- Directed by: Del Lord
- Written by: Searle Kramer Elwood Ullman
- Produced by: Jules White
- Starring: Moe Howard Larry Fine Curly Howard Dick Curtis Lynton Brent Vernon Dent Lola Jensen Suzanne Kaaren Jean Carmen
- Cinematography: Lucien Ballard
- Edited by: Charles Nelson
- Distributed by: Columbia Pictures
- Release date: May 19, 1939 (U.S.);
- Running time: 16:04
- Country: United States
- Language: English

= Yes, We Have No Bonanza =

1939 film by Del Lord

Yes, We Have No Bonanza is a 1939 short subject directed by Del Lord starring American slapstick comedy team The Three Stooges (Moe Howard, Larry Fine and Curly Howard). It is the 39th entry in the series released by Columbia Pictures starring the comedians, who released 190 shorts for the studio between 1934 and 1959.

==Plot==
The Stooges are employed as singing waiters in a saloon located in the Western frontier, where they perform with a trio of singing cowgirls. Despite their diligent efforts, they are subjected to the cruelty of saloon keeper Maxey, who exploits the girls' labor in consequence of their familial indebtedness to him.

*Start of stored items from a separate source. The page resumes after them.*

92. anteisoheptadecanoyl-lipoteichoic acid synthesis (n=24), unlinked, D-alanine substituted (rxn10320_c)
   24 ATP + 24 D-Alanine + Anteisoheptadecanoyllipoteichoic acid (n=24), linked, unsubstituted → 24 PPi + 24 AMP + 48 H+ + Anteisoheptadecanoyllipoteichoic acid (n=24), linked, D-alanine substituted  (cytosol)
   Genes: 1590_._262_._peg_._1388

93. anteisoheptadecanoyl-lipoteichoic acid synthesis (n=24), linked, N-acetylglucosamine substituted (rxn10311_c), EC 2.7.8.-
   24 UDP-N-acetylglucosamine + Anteisoheptadecanoyllipoteichoic acid (n=24), linked, unsubstituted → 24 UDP + Anteisoheptadecanoyllipoteichoic acid (n=24), linked, N-acetyl-D-glucosamine  (cytosol)

94. 12-methyl-tetra-decanoyl-ACP:[acyl-carrier-protein] transferase (rxn05451_c), EC 2.3.1.0
   CoA + 2 H+ + 12-methyl-tetra-decanoyl-ACP ⇌ fa4coa + ACP  (cytosol)
   Genes: 1590_._262_._peg_._1084

95. 12-methyl-tridecanoyl-ACP:[acyl-carrier-protein] transferase (rxn05455_c), EC 2.3.1.0
   CoA + 2 H+ + 12-methyl-tridecanoyl-ACP ⇌ fa1coa + ACP  (cytosol)
   Genes: 1590_._262_._peg_._1084

96. 15-methyl-hexa-decanoyl-ACP:[acyl-carrier-protein] transferase (rxn05454_c), EC 2.3.1.0
   CoA + 2 H+ + 15-methyl-hexa-decanoyl-ACP ⇌ fa11coa + ACP  (cytosol)
   Genes: 1590_._262_._peg_._1084

97. 14-methyl-pentadecanoyl-ACP:[acyl-carrier-protein] transferase (rxn05456_c), EC 2.3.1.0
   CoA + 2 H+ + 14-methyl-pentadecanoyl-ACP ⇌ fa6coa + ACP  (cytosol)
   Genes: 1590_._262_._peg_._1084

98. 3-methylbutanoyl-CoA:[acyl-carrier-protein] transferase (rxn05383_c), EC 2.3.1.0
   Isovaleryl-CoA + ACP ⇌ CoA + H+ + isovaleryl-ACP  (cytosol)
   Genes: 1590_._262_._peg_._1084

99. 3-methylbutanoyl-ACP:malonyl-[acyl-carrier-protein] C-acyltransferase (decarboxylating) (rxn05384_c), EC 2.3.1.0
   Malonyl-acyl-carrierprotein- + isovaleryl-ACP → CO2 + ACP + 5-methyl-3-oxo-hexanoyl-ACP  (cytosol)
   Genes: (1590_._262_._peg_._1082 or 1590_._262_._peg_._280) and 1590_._262_._peg_._1086

100. 5-methyl-3-oxo-hexanoyl-ACP:NADP+ oxidoreductase (rxn05385_c), EC 1.1.1.0
   NADPH + H+ + 5-methyl-3-oxo-hexanoyl-ACP → NADP + 5-methyl-3-hydroxy-hexanoyl-ACP  (cytosol)

101. 5-methyl-3-hydroxy-hexanoyl-ACP hydro-lyase (rxn05386_c), EC 4.2.1.0
   5-methyl-3-hydroxy-hexanoyl-ACP → H2O + 5-methyl-trans-hex-2-enoyl-ACP  (cytosol)

102. 5-methyl-trans-hex-2-enoyl-ACP:NAD+ oxidoreductase (A-specific) (rxn05439_c), EC 1.3.1.0
   NADH + H+ + 5-methyl-trans-hex-2-enoyl-ACP → NAD + 5-methyl-hexanoyl-ACP  (cytosol)
   Genes: 1590_._262_._peg_._1092

103. 5-methyl-hexanoyl-ACP:malonyl-[acyl-carrier-protein] C-acyltransferase (decarboxylating) (rxn05388_c), EC 2.3.1.0
   Malonyl-acyl-carrierprotein- + 5-methyl-hexanoyl-ACP → CO2 + ACP + 7-methyl-3-oxo-octanoyl-ACP  (cytosol)
   Genes: (1590_._262_._peg_._1082 or 1590_._262_._peg_._280) and 1590_._262_._peg_._1086

104. 7-methyl-3-oxo-octanoyl-ACP:NADP+ oxidoreductase (rxn05389_c), EC 1.1.1.0
   NADPH + H+ + 7-methyl-3-oxo-octanoyl-ACP → NADP + 7-methyl-3-hydroxy-octanoyl-ACP  (cytosol)

105. 7-methyl-3-hydroxy-octanoyl-ACP hydro-lyase (rxn05390_c), EC 4.2.1.0
   7-methyl-3-hydroxy-octanoyl-ACP → H2O + 7-methyl-trans-oct-2-enoyl-ACP  (cytosol)

106. 7-methyl-trans-oct-2-enoyl-ACP:NAD+ oxidoreductase (A-specific) (rxn05440_c), EC 1.3.1.0
   NADH + H+ + 7-methyl-trans-oct-2-enoyl-ACP → NAD + 7-methyl-octanoyl-ACP  (cytosol)
   Genes: 1590_._262_._peg_._1092

107. 7-methyl-octanoyl-ACP:malonyl-[acyl-carrier-protein] C-acyltransferase (decarboxylating) (rxn05392_c), EC 2.3.1.0
   Malonyl-acyl-carrierprotein- + 7-methyl-octanoyl-ACP → CO2 + ACP + 9-methyl-3-oxo-decanoyl-ACP  (cytosol)
   Genes: (1590_._262_._peg_._1082 or 1590_._262_._peg_._280) and 1590_._262_._peg_._1086

108. 9-methyl-3-oxo-decanoyl-ACP:NADP+ oxidoreductase (rxn05393_c), EC 1.1.1.0
   NADPH + H+ + 9-methyl-3-oxo-decanoyl-ACP → NADP + 9-methyl-3-hydroxy-decanoyl-ACP  (cytosol)

109. 9-methyl-3-hydroxy-decanoyl-ACP hydro-lyase (rxn05394_c), EC 4.2.1.0
   9-methyl-3-hydroxy-decanoyl-ACP → H2O + 9-methyl-trans-dec-2-enoyl-ACP  (cytosol)

110. 9-methyl-trans-dec-2-enoyl-ACP:NAD+ oxidoreductase (A-specific) (rxn05441_c), EC 1.3.1.0
   NADH + H+ + 9-methyl-trans-dec-2-enoyl-ACP → NAD + 9-methyl-decanoyl-ACP  (cytosol)
   Genes: 1590_._262_._peg_._1092

111. 9-methyl-decanoyl-ACP:malonyl-[acyl-carrier-protein] C-acyltransferase (decarboxylating) (rxn05396_c), EC 2.3.1.0
   Malonyl-acyl-carrierprotein- + 9-methyl-decanoyl-ACP → CO2 + ACP + 11-methyl-3-oxo-dodecanoyl-ACP  (cytosol)
   Genes: (1590_._262_._peg_._1082 or 1590_._262_._peg_._280) and 1590_._262_._peg_._1086

112. 11-methyl-3-oxo-dodecanoyl-ACP:NADP+ oxidoreductase (rxn05397_c), EC 1.1.1.0
   NADPH + H+ + 11-methyl-3-oxo-dodecanoyl-ACP → NADP + 11-methyl-3-hydroxy-dodecanoyl-ACP  (cytosol)

113. 11-methyl-3-hydroxy-dodecanoyl-ACP hydro-lyase (rxn05398_c), EC 4.2.1.0
   11-methyl-3-hydroxy-dodecanoyl-ACP → H2O + 11-methyl-trans-dodec-2-enoyl-ACP  (cytosol)

114. 11-methyl-trans-dodec-2-enoyl-ACP:NAD+ oxidoreductase (A-specific) (rxn05442_c), EC 1.3.1.0
   NADH + H+ + 11-methyl-trans-dodec-2-enoyl-ACP → NAD + 11-methyl-dodecanoyl-ACP  (cytosol)
   Genes: 1590_._262_._peg_._1092

115. 11-methyl-dodecanoyl-ACP:malonyl-[acyl-carrier-protein] C-acyltransferase (decarboxylating) (rxn05400_c), EC 2.3.1.0
   Malonyl-acyl-carrierprotein- + 11-methyl-dodecanoyl-ACP → CO2 + ACP + 13-methyl-3-oxo-tetra-decanoyl-ACP  (cytosol)
   Genes: (1590_._262_._peg_._1082 or 1590_._262_._peg_._280) and 1590_._262_._peg_._1086

116. 13-methyl-3-oxo-tetra-decanoyl-ACP:NADP+ oxidoreductase (rxn05401_c), EC 1.1.1.0
   NADPH + H+ + 13-methyl-3-oxo-tetra-decanoyl-ACP → NADP + 13-methyl-3-hydroxy-tetra-decanoyl-ACP  (cytosol)

117. 13-methyl-3-hydroxy-tetra-decanoyl-ACP hydro-lyase (rxn05402_c), EC 4.2.1.0
   13-methyl-3-hydroxy-tetra-decanoyl-ACP → H2O + 13-methyl-trans-tetra-dec-2-enoyl-ACP  (cytosol)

Determined to liberate the cowgirls from their predicament and secure their affections, the Stooges embark on a quest to amass wealth through gold prospecting. Unbeknownst to them, Maxey has recently perpetrated a bank robbery and concealed the stolen loot, $40,000 in stocks and gold bonds, in the vicinity where the Stooges commence their search.

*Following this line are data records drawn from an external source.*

Pentose and glucuronate interconversions in an organism or community that the file does not name
Subsystem of GCF_964063445.1_Pediococcus_parvulus_IOEB-8801_protein_gapfilled_noO2_appliedMedium (Shinzen31/models_gapfilled), a genome-scale metabolic model of an organism or community that the file does not name. It holds 3 reactions and 5 genes.
The model file names no subsystems; reactions are grouped by the subsystem or pathway that their identifiers have in BiGG, VMH, KEGG or MetaCyc.

1. L-Arabitol:NADP+ 1-oxidoreductase, EC 1.1.1.21
   NADP + L-Lyxitol ⇌ NADPH + L-Arabinose + H+  (cytosol)
   Genes: WP_068807006.1 or WP_068808480.1 or WP_068806390.1

2. UTP:alpha-D-glucose-1-phosphate uridylyltransferase, EC 2.7.7.9
   UTP + Glucose-1-phosphate → PPi + UDP-glucose  (cytosol)
   Genes: WP_367370864.1

3. ATP:L-xylulose 1-phosphotransferase, EC 2.7.1.5
   L-Lyxulose + ATP → L-Xylulose 1-phosphate + ADP + H+  (cytosol)
   Genes: WP_367371217.1

Genes: WP_068807006.1, WP_068808480.1, WP_068806390.1, WP_367370864.1, WP_367371217.1
Pseudomonas_SEED_model (Waschina/gapseqEval): Exchange and demand reactions
Organism: an organism or community that the file does not name
94 reactions.

Boundary reactions, extracellular_0, both ways: H+; Fumarate; Urea; Succinate; L-methionine R-oxide; Pb; Glycine; PPi; Salicin; L-Proline; Na+; Cd2+; Cbl; L-Lysine; Cadaverine; GLUM; D-Fructose; H2O; L-Glutamate; Ubiquinone-8; Ubiquinol-8; Cu2+; Glycerol-3-phosphate; D-Mannitol; (R)-3-Hydroxybutanoate; NH3; L-Arginine; Ornithine; hexanesulfonate; Malonate; Maltose; Nicotinamide ribonucleotide; Glycerol; GABA; L-Methionine; Zn2+; Palmitate; L-Histidine; Sucrose; ethanesulfonate; Dulcose; Taurine; D-Serine; Spermidine; L-Serine; D-Methionine; N-Acetyl-D-glucosamine; L-Alanine; Ursin; Putrescine; XAN; Allantoin; Sorbitol; D-Alanine; Cytosine; Mg; K+; D-Mannose; Thiamin; L-Lactate; Isethionate; butanesulfonate; Phosphate; L-Tryptophan; Sulfate; fe3; Myristic acid; Mn2+; Co2+; L-Methionine S-oxide; Hg2+; Aminoethanol; L-Cysteate; D-Glucose; MOPS; TRHL; HYXN; Sulfoacetate; H2S2O3; L-Tyrosine; O2; Choline; methanesulfonate; Uracil; ocdca; L-Phenylalanine; L-Malate; CO2; 4-Hydroxy-benzylalcohol; Cl-; Ca2+.
Boundary reactions, cytosol_0, both ways: glycogen(n-1); S-Adenosyl-4-methylthio-2-oxobutanoate; Biomass.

However, a series of mishaps ensue during their prospecting endeavors, culminating in a chaotic sequence of events involving a burro named Yorick, whom the Stooges erroneously believe has swallowed a stick of dynamite and exploded. While the Stooges are mourning Yorick, they stumble upon Maxey's ill-gotten gains, mistakenly believing their fortunes to have turned.

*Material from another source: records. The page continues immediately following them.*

One carbon pool by folate in an organism or community that the file does not name
Subsystem of Bacteroides_SEED_model (zimmmermann-kogadeeva-group/GEMsembler), a genome-scale metabolic model of an organism or community that the file does not name. It holds 12 reactions and 9 genes.
The model file names no subsystems; reactions are grouped by the subsystem or pathway that their identifiers have in BiGG, VMH, KEGG or MetaCyc.

- NADP + 5-Methyltetrahydrofolate <=> NADPH + H+ + 5-10-Methylenetetrahydrofolate in the cytosol_0. 5-methyltetrahydrofolate:NADP+ oxidoreductase (EC 1.5.1.20), encoded by WP_008665978.1.
- NADP + 5-10-Methylenetetrahydrofolate <=> NADPH + 5-10-Methenyltetrahydrofolate in the cytosol_0. 5,10-methylenetetrahydrofolate:NADP+ oxidoreductase (EC 1.5.1.5), encoded by WP_005831560.1 and WP_005831560.1.
- H2O + 5-10-Methenyltetrahydrofolate <=> H+ + 10-Formyltetrahydrofolate in the cytosol_0. 5,10-Methenyltetrahydrofolate 5-hydrolase(decyclizing) (EC 3.5.4.9), encoded by WP_005829089.1 or (WP_005831560.1 and WP_005831560.1).
- ATP + Formate + Tetrahydrofolate <=> ADP + Phosphate + 10-Formyltetrahydrofolate in the cytosol_0. Formate:tetrahydrofolate ligase (ADP-forming) (EC 6.3.4.3), encoded by WP_005829089.1.
- NH3 + 5-10-Methenyltetrahydrofolate => 2 H+ + 5-Formiminotetrahydrofolate in the cytosol_0. 5-Formiminotetrahydrofolate ammonia-lyase (cyclizing) (EC 4.3.1.4), encoded by WP_005825652.1.
- 2 H+ + Tetrahydrofolate + N-Formyl-GAR <=> H2O + 5-10-Methenyltetrahydrofolate + GAR in the cytosol_0. rxn03005 (EC 2.1.2.2), encoded by WP_008662068.1.
- H2O + 5-10-Methenyltetrahydrofolate <=> H+ + 5-Formyltetrahydrofolate in the cytosol_0. S Aminomethyldihydrolipoylprotein 6S tetrahydrofolate aminomethyltransferase ammonia forming (EC 2.1.2.10), encoded by WP_008662068.1.
- L-Glutamate + 5-Formyltetrahydrofolate <=> H+ + Tetrahydrofolate + N-Formyl-L-glutamate in the cytosol_0. 5-Formyltetrahydrofolate:L-glutamate N-formiminotransferase (EC 2.1.2.5), encoded by WP_005830056.1.
- NADP + Tetrahydrofolate <=> NADPH + H+ + Dihydrofolate in the cytosol_0. 5,6,7,8-Tetrahydrofolate:NADP+ oxidoreductase (EC 1.5.1.3), encoded by WP_225982715.1 or WP_005827102.1.
- NADP + Dihydrofolate <=> NADPH + H+ + Folate in the cytosol_0. Dihydrofolate:NADP+ oxidoreductase (EC 1.5.1.3), encoded by WP_005827102.1 or WP_225982715.1.
- ATP + 5-Formyltetrahydrofolate => ADP + Phosphate + 5-10-Methenyltetrahydrofolate in the cytosol_0. 5-Formyltetrahydrofolate cyclo-ligase (ADP-forming) (EC 6.3.3.2), encoded by WP_034525311.1.
- NAD + 5-Methyltetrahydrofolate <=> NADH + H+ + 5-10-Methylenetetrahydrofolate in the cytosol_0. 5-methyltetrahydrofolate:NAD+ oxidoreductase (EC 1.5.1.20), encoded by WP_008665978.1.
One subsystem of akk_GCF_026072915.1 (Zhangjyfree/fast-mic-manuscript), a genome-scale metabolic model of an organism or community that the file does not name: 6 reactions and 5 genes.

1. 5-aminolevulinate hydro-lyase (adding 5-aminolevulinate and cyclizing; porphobilinogen-forming), EC 4.2.1.24
   2 5-Aminolevulinate => 2 H2O + H+ + Porphobilinogen  (cytosol)
   Genes: NZ_AP025943_1_2151

2. porphobilinogen:(4-[2-carboxyethyl]-3-[carboxymethyl]pyrrol-2-yl)methyltransferase (hydrolysing), EC 2.5.1.61
   H2O + 4 Porphobilinogen => 4 NH3 + Hydroxymethylbilane  (cytosol)

3. Hydroxymethylbilane hydro-lyase(cyclizing), EC 4.2.1.75
   Hydroxymethylbilane <=> H2O + UroporphyrinogenIII  (cytosol)
   Genes: NZ_AP025943_1_904

4. (S)-4-Amino-5-oxopentanoate 4,5-aminomutase, EC 5.4.3.8
   5-Aminolevulinate <=> L-Glutamate1-semialdehyde  (cytosol)
   Genes: NZ_AP025943_1_1459

5. L-glutamate-semialdehyde: NADP+ oxidoreductase(L-glutamyl-tRNA(Glu)-forming), EC 1.2.1.70
   H+ + NADPH + L-Glutamyl-tRNA-Glu => NADP + L-Glutamate1-semialdehyde + tRNA-Glu  (cytosol)
   Genes: NZ_AP025943_1_1861

6. L-Glutamate:tRNA(Glu) ligase (AMP-forming), EC 6.1.1.17
   ATP + L-Glutamate + tRNA-Glu => PPi + H+ + AMP + L-Glutamyl-tRNA-Glu  (cytosol)
   Genes: NZ_AP025943_1_2266

Subsystem: tetrapyrrole biosynthesis I (from glutamate)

Upon their return to town they are confronted by Maxey, who absconds with the stolen money, prompting a pursuit by the Stooges. Ultimately, they apprehend Maxey and recover the pilfered loot, leading to a fortuitous encounter with the sheriff. The stolen money is duly returned to its rightful owners at the First National Bank, leaving the Stooges to lament that they have no bonanza.

==Production notes==
Filming for Yes, We Have No Bonanza commenced between November 28 and December 1, 1938. The film's title is a parody of the 1923 song "Yes! We Have No Bananas".

After the dynamite explodes, and thinking that the burro perished in the explosion, Moe misquotes the famous Shakespeare line from "hamlet", the words: "Alas, Poor Yorrick, I knew him (well)"

Early in the movie, Curly is seen riding to the saloon on an Ingo-Bike.